What you need to do:
Within the records below, reproduce without change the lines from the line that has "- N-Acetylornithine <=> N-Acetyl-L-glutamate" through the line that has "Propanoyl-CoA metabolism, propanoyl-CoA", and only those.

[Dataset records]
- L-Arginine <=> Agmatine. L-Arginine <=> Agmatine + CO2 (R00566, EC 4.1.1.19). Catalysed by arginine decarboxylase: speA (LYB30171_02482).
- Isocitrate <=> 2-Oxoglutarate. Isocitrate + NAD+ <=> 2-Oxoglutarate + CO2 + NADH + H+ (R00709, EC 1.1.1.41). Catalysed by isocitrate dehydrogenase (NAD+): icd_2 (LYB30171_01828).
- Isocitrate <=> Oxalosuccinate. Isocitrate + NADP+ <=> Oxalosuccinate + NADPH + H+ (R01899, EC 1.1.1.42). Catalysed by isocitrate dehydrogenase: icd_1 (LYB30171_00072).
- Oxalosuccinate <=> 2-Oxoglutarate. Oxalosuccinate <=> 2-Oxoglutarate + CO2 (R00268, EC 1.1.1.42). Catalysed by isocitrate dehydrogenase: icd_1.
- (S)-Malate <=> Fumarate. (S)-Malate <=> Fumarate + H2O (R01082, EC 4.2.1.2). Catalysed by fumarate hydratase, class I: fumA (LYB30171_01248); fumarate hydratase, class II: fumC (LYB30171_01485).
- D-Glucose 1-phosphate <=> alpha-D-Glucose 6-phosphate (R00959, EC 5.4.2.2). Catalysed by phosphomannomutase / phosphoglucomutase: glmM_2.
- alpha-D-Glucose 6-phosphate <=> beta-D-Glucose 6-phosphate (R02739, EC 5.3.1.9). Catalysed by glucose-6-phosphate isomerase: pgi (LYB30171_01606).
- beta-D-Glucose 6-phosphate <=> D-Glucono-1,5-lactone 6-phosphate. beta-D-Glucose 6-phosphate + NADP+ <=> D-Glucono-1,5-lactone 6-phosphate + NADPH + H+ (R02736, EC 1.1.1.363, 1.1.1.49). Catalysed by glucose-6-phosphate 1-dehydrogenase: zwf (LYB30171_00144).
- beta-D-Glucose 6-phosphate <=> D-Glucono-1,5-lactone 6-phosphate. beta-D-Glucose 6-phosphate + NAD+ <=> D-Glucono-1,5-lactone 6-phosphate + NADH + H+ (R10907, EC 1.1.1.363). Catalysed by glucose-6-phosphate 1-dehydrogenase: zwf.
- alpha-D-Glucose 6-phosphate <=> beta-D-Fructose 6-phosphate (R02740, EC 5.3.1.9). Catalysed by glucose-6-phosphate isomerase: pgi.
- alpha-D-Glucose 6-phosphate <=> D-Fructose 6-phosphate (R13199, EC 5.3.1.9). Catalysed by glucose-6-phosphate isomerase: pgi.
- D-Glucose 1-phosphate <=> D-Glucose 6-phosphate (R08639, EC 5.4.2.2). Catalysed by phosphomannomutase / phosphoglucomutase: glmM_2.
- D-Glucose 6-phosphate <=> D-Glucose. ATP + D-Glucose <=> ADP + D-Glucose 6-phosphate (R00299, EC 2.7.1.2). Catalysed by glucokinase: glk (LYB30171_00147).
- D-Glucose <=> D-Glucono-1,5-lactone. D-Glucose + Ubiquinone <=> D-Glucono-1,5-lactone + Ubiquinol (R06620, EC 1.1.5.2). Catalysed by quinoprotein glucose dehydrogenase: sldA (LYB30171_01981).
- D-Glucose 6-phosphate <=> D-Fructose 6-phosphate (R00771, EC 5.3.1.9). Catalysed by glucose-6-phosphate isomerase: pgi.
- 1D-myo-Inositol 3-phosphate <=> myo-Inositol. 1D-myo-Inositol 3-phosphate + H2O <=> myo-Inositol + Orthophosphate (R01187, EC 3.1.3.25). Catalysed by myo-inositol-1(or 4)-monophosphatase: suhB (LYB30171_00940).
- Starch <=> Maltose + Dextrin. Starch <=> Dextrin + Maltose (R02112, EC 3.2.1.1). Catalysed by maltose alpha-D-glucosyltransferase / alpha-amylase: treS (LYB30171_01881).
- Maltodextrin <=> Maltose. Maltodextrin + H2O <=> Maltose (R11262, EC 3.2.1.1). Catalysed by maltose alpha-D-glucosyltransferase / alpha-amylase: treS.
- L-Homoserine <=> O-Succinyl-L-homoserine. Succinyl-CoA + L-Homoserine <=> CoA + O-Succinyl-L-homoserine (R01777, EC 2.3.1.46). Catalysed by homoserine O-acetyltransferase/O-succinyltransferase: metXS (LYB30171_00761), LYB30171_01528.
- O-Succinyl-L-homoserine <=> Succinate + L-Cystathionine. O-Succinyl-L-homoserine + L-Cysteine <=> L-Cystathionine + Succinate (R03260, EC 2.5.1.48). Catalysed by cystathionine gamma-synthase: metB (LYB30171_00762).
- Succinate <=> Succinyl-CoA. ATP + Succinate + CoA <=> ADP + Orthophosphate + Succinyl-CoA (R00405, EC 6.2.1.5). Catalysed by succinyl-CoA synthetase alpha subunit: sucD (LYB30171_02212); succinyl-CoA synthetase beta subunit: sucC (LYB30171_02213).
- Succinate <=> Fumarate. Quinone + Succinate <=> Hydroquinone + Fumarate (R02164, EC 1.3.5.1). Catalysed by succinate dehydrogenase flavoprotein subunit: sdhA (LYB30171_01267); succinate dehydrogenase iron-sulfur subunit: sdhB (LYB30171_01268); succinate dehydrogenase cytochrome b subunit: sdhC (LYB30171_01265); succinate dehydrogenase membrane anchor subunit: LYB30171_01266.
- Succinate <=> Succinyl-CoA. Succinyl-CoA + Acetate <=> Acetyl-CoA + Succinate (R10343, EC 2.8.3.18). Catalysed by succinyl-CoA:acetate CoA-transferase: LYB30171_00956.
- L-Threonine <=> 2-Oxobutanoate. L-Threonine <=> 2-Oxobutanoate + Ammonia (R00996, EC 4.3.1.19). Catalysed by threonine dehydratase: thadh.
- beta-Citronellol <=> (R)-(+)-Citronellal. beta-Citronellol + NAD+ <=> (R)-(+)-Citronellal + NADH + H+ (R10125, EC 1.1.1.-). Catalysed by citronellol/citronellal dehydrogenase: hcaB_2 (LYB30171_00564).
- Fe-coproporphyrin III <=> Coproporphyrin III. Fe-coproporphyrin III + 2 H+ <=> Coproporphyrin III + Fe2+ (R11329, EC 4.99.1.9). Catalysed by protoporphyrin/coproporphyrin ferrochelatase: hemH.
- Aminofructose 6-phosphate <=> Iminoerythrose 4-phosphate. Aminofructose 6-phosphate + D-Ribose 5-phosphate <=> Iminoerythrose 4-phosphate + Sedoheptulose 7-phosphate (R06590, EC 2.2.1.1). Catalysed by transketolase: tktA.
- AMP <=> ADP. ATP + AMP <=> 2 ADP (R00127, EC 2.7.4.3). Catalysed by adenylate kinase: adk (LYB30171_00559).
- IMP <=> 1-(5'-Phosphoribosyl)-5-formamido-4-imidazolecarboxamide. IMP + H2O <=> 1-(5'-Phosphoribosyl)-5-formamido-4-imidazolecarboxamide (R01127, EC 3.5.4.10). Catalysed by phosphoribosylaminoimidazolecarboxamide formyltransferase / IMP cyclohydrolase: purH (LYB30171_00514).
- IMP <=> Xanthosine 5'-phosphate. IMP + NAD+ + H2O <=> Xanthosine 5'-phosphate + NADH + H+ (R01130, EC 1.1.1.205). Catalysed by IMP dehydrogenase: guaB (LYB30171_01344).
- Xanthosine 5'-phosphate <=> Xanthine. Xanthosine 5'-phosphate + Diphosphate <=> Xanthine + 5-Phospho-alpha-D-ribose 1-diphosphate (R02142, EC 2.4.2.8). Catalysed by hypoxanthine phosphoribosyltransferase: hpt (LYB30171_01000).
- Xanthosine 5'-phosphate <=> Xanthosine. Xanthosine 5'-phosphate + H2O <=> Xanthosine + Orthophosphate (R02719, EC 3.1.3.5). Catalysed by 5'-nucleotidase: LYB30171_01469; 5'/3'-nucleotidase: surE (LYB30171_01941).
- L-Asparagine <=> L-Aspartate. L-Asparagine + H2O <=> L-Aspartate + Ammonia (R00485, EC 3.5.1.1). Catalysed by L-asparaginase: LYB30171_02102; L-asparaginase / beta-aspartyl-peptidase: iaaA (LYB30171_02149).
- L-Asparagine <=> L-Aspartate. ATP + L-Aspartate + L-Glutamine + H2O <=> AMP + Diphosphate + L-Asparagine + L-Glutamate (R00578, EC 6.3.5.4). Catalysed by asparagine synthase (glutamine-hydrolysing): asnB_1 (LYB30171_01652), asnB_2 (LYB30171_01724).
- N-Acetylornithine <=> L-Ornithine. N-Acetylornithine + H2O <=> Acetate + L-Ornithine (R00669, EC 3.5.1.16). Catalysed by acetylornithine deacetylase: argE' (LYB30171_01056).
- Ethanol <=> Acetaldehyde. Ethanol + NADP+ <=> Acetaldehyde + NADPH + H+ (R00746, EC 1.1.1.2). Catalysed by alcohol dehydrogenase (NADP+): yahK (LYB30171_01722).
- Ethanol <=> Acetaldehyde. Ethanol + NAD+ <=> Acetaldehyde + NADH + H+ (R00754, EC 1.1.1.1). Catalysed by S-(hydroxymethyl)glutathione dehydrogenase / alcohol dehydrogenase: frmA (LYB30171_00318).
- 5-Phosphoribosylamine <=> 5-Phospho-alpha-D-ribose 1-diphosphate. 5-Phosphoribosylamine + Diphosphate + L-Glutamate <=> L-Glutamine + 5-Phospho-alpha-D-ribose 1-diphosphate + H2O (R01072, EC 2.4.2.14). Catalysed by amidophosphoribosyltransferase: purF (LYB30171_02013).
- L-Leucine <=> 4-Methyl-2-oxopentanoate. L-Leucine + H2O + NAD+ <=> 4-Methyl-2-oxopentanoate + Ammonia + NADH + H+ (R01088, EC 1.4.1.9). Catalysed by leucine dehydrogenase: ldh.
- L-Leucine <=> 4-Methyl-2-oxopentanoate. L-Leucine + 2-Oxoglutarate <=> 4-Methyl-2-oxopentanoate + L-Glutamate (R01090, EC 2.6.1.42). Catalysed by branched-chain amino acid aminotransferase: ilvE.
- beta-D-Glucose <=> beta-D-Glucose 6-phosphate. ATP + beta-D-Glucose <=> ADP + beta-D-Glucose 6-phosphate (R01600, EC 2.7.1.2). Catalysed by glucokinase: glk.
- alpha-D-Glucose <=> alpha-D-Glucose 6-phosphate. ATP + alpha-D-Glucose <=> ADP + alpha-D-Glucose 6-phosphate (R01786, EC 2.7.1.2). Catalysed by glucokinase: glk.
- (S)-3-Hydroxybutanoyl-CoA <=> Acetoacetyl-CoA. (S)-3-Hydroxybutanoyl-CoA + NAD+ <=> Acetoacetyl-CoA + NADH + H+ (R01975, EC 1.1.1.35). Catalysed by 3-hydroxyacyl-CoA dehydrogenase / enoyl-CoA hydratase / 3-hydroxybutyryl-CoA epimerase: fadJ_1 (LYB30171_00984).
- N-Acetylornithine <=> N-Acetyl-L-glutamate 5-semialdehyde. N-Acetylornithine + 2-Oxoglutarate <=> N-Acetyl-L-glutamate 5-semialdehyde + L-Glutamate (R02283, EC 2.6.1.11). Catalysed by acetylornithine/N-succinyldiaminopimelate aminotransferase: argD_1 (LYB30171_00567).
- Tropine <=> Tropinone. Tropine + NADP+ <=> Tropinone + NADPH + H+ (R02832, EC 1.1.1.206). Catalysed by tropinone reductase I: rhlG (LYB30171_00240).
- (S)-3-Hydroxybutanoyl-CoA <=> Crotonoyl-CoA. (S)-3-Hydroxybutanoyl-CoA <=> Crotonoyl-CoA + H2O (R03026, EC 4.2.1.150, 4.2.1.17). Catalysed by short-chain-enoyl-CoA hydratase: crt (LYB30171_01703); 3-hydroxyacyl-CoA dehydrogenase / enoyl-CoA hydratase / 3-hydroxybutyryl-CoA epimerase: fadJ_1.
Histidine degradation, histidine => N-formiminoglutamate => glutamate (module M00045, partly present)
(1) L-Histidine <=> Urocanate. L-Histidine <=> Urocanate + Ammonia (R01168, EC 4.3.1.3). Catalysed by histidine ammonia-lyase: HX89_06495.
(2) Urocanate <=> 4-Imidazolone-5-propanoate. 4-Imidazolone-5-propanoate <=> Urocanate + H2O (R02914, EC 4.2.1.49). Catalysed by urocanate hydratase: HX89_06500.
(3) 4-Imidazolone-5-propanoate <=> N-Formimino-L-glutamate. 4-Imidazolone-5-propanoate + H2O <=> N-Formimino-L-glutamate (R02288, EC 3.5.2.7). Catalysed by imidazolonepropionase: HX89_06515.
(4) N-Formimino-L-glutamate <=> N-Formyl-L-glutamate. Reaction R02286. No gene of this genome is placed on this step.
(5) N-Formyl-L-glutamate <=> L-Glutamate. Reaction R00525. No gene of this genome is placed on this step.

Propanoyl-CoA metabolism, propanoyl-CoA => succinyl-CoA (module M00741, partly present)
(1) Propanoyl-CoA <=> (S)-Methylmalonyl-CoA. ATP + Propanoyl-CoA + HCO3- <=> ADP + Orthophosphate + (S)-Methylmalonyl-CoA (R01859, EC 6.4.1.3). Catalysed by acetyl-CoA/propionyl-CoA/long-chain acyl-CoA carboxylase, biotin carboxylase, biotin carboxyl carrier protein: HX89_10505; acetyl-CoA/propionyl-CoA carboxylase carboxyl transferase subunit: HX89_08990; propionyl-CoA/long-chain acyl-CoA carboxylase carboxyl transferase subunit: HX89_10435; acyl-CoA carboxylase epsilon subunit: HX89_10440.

Problem solution:
- N-Acetylornithine <=> N-Acetyl-L-glutamate 5-semialdehyde. N-Acetylornithine + 2-Oxoglutarate <=> N-Acetyl-L-glutamate 5-semialdehyde + L-Glutamate (R02283, EC 2.6.1.11). Catalysed by acetylornithine/N-succinyldiaminopimelate aminotransferase: argD_1 (LYB30171_00567).
- Tropine <=> Tropinone. Tropine + NADP+ <=> Tropinone + NADPH + H+ (R02832, EC 1.1.1.206). Catalysed by tropinone reductase I: rhlG (LYB30171_00240).
- (S)-3-Hydroxybutanoyl-CoA <=> Crotonoyl-CoA. (S)-3-Hydroxybutanoyl-CoA <=> Crotonoyl-CoA + H2O (R03026, EC 4.2.1.150, 4.2.1.17). Catalysed by short-chain-enoyl-CoA hydratase: crt (LYB30171_01703); 3-hydroxyacyl-CoA dehydrogenase / enoyl-CoA hydratase / 3-hydroxybutyryl-CoA epimerase: fadJ_1.
Histidine degradation, histidine => N-formiminoglutamate => glutamate (module M00045, partly present)
(1) L-Histidine <=> Urocanate. L-Histidine <=> Urocanate + Ammonia (R01168, EC 4.3.1.3). Catalysed by histidine ammonia-lyase: HX89_06495.
(2) Urocanate <=> 4-Imidazolone-5-propanoate. 4-Imidazolone-5-propanoate <=> Urocanate + H2O (R02914, EC 4.2.1.49). Catalysed by urocanate hydratase: HX89_06500.
(3) 4-Imidazolone-5-propanoate <=> N-Formimino-L-glutamate. 4-Imidazolone-5-propanoate + H2O <=> N-Formimino-L-glutamate (R02288, EC 3.5.2.7). Catalysed by imidazolonepropionase: HX89_06515.
(4) N-Formimino-L-glutamate <=> N-Formyl-L-glutamate. Reaction R02286. No gene of this genome is placed on this step.
(5) N-Formyl-L-glutamate <=> L-Glutamate. Reaction R00525. No gene of this genome is placed on this step.

Propanoyl-CoA metabolism, propanoyl-CoA => succinyl-CoA (module M00741, partly present)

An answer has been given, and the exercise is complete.